[Records excerpted from a collection]
···

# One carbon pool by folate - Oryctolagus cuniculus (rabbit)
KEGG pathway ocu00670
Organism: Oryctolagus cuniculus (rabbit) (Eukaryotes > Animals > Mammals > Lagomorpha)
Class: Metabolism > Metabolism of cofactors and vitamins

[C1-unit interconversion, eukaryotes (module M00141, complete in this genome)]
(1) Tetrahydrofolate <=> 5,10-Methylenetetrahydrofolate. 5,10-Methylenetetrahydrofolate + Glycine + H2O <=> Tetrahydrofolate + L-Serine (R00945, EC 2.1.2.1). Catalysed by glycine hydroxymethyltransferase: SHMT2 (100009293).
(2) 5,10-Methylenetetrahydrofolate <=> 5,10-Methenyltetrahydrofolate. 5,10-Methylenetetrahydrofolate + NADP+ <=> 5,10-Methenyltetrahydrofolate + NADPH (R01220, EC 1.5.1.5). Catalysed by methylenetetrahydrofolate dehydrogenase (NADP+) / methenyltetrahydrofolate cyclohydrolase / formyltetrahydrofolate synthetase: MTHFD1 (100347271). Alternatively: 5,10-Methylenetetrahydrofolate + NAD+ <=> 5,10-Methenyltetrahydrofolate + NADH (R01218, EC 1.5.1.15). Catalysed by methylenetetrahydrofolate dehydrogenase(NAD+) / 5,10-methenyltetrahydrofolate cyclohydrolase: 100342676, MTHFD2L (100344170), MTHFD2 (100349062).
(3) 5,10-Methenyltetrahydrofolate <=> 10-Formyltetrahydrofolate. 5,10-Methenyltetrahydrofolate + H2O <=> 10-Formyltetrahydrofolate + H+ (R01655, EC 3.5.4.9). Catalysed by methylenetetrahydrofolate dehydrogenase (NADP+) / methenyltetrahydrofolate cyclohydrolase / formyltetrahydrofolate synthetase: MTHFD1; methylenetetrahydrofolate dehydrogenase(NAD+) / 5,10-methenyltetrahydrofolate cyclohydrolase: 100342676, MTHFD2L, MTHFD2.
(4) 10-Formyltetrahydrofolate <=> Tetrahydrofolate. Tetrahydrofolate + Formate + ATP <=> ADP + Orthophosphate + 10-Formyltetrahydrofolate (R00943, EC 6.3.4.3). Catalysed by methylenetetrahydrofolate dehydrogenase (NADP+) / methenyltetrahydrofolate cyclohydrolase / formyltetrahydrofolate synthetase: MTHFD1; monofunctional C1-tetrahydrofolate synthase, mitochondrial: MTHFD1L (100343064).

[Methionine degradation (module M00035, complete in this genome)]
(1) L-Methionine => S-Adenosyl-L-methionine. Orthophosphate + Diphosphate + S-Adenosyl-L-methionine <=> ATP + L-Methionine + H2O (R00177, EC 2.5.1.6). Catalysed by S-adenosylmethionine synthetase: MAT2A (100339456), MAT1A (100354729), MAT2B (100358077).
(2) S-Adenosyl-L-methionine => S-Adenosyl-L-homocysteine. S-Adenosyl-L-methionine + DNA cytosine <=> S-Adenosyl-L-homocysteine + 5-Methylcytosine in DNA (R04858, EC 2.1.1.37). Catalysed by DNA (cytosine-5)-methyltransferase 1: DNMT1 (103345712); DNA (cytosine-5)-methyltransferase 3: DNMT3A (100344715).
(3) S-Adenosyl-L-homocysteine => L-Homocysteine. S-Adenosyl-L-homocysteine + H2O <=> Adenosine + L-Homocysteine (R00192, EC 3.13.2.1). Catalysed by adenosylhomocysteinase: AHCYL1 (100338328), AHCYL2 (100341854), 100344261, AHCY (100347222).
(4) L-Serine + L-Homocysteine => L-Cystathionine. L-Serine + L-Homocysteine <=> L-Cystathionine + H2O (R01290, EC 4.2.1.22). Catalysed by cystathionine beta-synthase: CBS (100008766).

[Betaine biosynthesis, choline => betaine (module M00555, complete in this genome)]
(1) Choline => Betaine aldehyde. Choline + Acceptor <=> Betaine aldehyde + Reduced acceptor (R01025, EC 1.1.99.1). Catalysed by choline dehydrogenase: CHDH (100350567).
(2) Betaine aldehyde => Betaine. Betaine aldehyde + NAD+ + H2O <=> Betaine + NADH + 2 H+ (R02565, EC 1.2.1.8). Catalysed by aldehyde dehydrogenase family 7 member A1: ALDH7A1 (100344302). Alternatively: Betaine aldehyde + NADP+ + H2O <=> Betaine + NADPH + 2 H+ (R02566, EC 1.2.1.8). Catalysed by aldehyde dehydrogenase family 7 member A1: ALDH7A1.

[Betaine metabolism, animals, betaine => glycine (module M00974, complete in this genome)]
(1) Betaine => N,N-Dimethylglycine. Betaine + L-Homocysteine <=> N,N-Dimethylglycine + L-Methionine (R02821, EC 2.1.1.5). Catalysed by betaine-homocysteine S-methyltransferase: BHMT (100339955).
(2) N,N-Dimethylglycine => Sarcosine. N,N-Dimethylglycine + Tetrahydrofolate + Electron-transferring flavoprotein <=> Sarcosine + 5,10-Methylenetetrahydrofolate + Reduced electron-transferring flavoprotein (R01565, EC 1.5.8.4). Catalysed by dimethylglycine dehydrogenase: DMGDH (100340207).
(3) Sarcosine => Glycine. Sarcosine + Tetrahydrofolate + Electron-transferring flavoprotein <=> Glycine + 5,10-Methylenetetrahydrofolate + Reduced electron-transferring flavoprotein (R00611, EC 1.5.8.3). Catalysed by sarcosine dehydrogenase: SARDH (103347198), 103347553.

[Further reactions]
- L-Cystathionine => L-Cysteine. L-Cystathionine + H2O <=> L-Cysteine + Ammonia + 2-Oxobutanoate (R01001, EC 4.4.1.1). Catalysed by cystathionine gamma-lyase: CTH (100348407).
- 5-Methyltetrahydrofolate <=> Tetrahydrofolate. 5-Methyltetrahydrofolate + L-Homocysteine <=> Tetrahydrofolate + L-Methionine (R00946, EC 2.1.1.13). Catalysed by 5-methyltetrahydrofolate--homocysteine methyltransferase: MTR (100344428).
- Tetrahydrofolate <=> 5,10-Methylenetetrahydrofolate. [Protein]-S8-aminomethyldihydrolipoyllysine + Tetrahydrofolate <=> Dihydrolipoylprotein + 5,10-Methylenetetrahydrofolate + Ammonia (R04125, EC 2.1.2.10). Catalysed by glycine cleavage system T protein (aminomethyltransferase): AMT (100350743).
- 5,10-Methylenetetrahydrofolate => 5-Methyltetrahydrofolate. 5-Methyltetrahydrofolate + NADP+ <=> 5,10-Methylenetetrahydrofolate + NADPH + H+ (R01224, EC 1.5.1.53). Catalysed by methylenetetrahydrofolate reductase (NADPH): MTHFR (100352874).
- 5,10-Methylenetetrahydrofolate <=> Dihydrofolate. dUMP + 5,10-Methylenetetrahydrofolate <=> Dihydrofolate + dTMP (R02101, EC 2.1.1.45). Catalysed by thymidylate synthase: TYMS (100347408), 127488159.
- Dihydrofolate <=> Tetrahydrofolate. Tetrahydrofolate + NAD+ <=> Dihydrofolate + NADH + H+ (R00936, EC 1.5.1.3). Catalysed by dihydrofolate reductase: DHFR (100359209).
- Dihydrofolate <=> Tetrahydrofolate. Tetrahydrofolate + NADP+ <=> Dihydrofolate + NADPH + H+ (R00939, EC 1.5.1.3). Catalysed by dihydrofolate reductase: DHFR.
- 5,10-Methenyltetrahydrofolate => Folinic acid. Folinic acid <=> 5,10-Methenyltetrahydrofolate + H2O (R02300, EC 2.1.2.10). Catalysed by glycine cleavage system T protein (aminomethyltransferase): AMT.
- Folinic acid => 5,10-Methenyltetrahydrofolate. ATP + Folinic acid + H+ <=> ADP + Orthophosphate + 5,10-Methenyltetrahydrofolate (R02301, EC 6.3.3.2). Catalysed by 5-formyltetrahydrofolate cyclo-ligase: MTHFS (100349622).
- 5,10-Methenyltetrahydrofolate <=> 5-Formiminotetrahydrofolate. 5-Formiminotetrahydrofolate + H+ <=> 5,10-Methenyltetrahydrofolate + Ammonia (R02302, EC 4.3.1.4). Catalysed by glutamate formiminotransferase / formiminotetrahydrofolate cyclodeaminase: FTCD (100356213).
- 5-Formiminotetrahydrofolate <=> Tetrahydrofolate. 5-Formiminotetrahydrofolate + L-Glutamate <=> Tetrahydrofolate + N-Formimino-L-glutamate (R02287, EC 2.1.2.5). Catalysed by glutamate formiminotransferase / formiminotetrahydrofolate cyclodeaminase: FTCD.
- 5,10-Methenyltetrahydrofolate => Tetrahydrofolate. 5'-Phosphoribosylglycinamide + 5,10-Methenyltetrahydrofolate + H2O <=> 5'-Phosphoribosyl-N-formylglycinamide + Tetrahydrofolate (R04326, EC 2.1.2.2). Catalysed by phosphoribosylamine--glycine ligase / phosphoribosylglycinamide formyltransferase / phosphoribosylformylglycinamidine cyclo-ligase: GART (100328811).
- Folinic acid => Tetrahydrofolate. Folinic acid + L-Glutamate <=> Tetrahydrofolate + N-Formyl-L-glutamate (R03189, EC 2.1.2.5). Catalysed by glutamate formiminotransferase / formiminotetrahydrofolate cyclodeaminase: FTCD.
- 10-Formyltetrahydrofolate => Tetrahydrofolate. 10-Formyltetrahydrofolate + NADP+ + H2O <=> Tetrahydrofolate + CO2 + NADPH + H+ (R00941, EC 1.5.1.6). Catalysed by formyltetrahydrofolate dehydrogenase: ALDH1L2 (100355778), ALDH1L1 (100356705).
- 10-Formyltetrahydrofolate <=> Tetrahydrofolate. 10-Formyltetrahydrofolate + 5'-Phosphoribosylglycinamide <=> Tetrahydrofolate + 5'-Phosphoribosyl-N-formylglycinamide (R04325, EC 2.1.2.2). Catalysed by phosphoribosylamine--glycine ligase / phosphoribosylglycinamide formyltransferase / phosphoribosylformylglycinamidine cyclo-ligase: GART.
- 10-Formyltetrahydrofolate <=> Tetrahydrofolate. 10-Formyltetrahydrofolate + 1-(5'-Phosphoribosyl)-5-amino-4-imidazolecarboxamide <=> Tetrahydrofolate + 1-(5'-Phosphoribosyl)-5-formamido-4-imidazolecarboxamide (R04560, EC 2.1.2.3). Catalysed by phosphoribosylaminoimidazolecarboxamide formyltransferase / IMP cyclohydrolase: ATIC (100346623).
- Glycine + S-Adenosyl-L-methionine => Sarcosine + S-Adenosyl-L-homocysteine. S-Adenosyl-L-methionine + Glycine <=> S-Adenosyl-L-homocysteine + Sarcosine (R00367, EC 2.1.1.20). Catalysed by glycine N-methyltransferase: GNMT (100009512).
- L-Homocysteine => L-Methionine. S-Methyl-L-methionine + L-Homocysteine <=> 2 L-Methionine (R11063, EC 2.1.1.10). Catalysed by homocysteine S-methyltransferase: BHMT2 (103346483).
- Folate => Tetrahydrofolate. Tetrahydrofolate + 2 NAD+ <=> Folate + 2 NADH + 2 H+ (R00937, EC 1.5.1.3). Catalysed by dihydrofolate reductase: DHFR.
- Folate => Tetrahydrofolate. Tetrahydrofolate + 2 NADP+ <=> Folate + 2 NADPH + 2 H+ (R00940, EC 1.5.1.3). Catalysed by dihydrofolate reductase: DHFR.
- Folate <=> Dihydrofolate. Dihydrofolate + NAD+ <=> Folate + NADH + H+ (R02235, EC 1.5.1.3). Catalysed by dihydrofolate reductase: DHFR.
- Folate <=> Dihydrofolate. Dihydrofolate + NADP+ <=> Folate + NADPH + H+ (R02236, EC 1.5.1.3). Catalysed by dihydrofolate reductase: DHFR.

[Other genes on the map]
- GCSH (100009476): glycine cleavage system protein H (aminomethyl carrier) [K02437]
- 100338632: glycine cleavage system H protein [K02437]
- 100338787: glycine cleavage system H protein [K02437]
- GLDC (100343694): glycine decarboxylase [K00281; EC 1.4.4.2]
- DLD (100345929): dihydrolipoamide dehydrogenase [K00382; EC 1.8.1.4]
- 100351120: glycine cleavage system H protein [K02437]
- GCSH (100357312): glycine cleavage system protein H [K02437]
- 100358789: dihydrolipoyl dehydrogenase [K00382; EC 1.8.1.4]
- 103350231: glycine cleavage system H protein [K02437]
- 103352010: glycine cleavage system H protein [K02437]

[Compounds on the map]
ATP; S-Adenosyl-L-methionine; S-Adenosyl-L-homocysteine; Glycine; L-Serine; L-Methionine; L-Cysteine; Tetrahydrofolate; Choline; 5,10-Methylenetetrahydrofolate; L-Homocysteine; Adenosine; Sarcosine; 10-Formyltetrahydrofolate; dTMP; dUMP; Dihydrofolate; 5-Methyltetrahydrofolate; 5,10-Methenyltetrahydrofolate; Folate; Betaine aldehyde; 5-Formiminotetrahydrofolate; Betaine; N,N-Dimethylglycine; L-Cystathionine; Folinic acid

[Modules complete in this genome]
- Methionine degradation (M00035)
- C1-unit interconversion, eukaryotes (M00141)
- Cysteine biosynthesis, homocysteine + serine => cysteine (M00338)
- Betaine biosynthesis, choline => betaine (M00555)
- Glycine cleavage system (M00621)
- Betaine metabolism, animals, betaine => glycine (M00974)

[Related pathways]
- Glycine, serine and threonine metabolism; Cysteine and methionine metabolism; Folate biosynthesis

···

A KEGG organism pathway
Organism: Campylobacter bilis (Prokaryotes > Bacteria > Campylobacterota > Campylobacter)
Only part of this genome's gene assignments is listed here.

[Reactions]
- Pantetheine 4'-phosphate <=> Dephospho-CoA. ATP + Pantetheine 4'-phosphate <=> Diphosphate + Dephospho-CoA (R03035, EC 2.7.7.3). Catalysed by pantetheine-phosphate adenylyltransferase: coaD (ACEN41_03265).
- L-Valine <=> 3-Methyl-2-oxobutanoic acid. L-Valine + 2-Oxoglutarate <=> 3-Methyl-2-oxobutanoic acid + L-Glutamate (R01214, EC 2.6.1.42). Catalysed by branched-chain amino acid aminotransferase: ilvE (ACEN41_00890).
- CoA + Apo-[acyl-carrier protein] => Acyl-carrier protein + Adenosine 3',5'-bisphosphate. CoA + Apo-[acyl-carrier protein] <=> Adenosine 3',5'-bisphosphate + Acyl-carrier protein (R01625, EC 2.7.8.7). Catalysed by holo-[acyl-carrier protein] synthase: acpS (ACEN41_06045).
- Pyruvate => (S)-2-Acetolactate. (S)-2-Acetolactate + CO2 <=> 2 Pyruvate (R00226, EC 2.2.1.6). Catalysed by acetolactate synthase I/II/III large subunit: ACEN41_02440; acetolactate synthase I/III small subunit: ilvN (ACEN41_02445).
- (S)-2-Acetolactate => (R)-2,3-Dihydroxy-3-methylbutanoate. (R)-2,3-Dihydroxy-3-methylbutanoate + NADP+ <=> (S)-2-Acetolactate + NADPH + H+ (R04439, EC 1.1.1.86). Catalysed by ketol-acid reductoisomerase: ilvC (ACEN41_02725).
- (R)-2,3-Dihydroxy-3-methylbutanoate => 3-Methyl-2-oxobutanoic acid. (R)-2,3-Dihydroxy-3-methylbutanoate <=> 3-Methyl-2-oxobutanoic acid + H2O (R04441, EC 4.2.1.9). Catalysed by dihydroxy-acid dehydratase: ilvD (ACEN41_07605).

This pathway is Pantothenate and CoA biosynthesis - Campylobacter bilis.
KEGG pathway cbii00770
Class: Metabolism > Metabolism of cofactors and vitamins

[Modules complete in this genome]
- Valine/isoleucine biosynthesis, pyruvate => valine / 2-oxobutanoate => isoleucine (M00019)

···

_Work to complete_.
Reproduce exactly the lines above from the line with "- CoA + Apo-[acyl-carrier" to the line with "- Valine/isoleucine biosynthesis, pyruvate", including both, and add nothing.

_Response area_.
- CoA + Apo-[acyl-carrier protein] => Acyl-carrier protein + Adenosine 3',5'-bisphosphate. CoA + Apo-[acyl-carrier protein] <=> Adenosine 3',5'-bisphosphate + Acyl-carrier protein (R01625, EC 2.7.8.7). Catalysed by holo-[acyl-carrier protein] synthase: acpS (ACEN41_06045).
- Pyruvate => (S)-2-Acetolactate. (S)-2-Acetolactate + CO2 <=> 2 Pyruvate (R00226, EC 2.2.1.6). Catalysed by acetolactate synthase I/II/III large subunit: ACEN41_02440; acetolactate synthase I/III small subunit: ilvN (ACEN41_02445).
- (S)-2-Acetolactate => (R)-2,3-Dihydroxy-3-methylbutanoate. (R)-2,3-Dihydroxy-3-methylbutanoate + NADP+ <=> (S)-2-Acetolactate + NADPH + H+ (R04439, EC 1.1.1.86). Catalysed by ketol-acid reductoisomerase: ilvC (ACEN41_02725).
- (R)-2,3-Dihydroxy-3-methylbutanoate => 3-Methyl-2-oxobutanoic acid. (R)-2,3-Dihydroxy-3-methylbutanoate <=> 3-Methyl-2-oxobutanoic acid + H2O (R04441, EC 4.2.1.9). Catalysed by dihydroxy-acid dehydratase: ilvD (ACEN41_07605).

This pathway is Pantothenate and CoA biosynthesis - Campylobacter bilis.
KEGG pathway cbii00770
Class: Metabolism > Metabolism of cofactors and vitamins

[Modules complete in this genome]
- Valine/isoleucine biosynthesis, pyruvate => valine / 2-oxobutanoate => isoleucine (M00019)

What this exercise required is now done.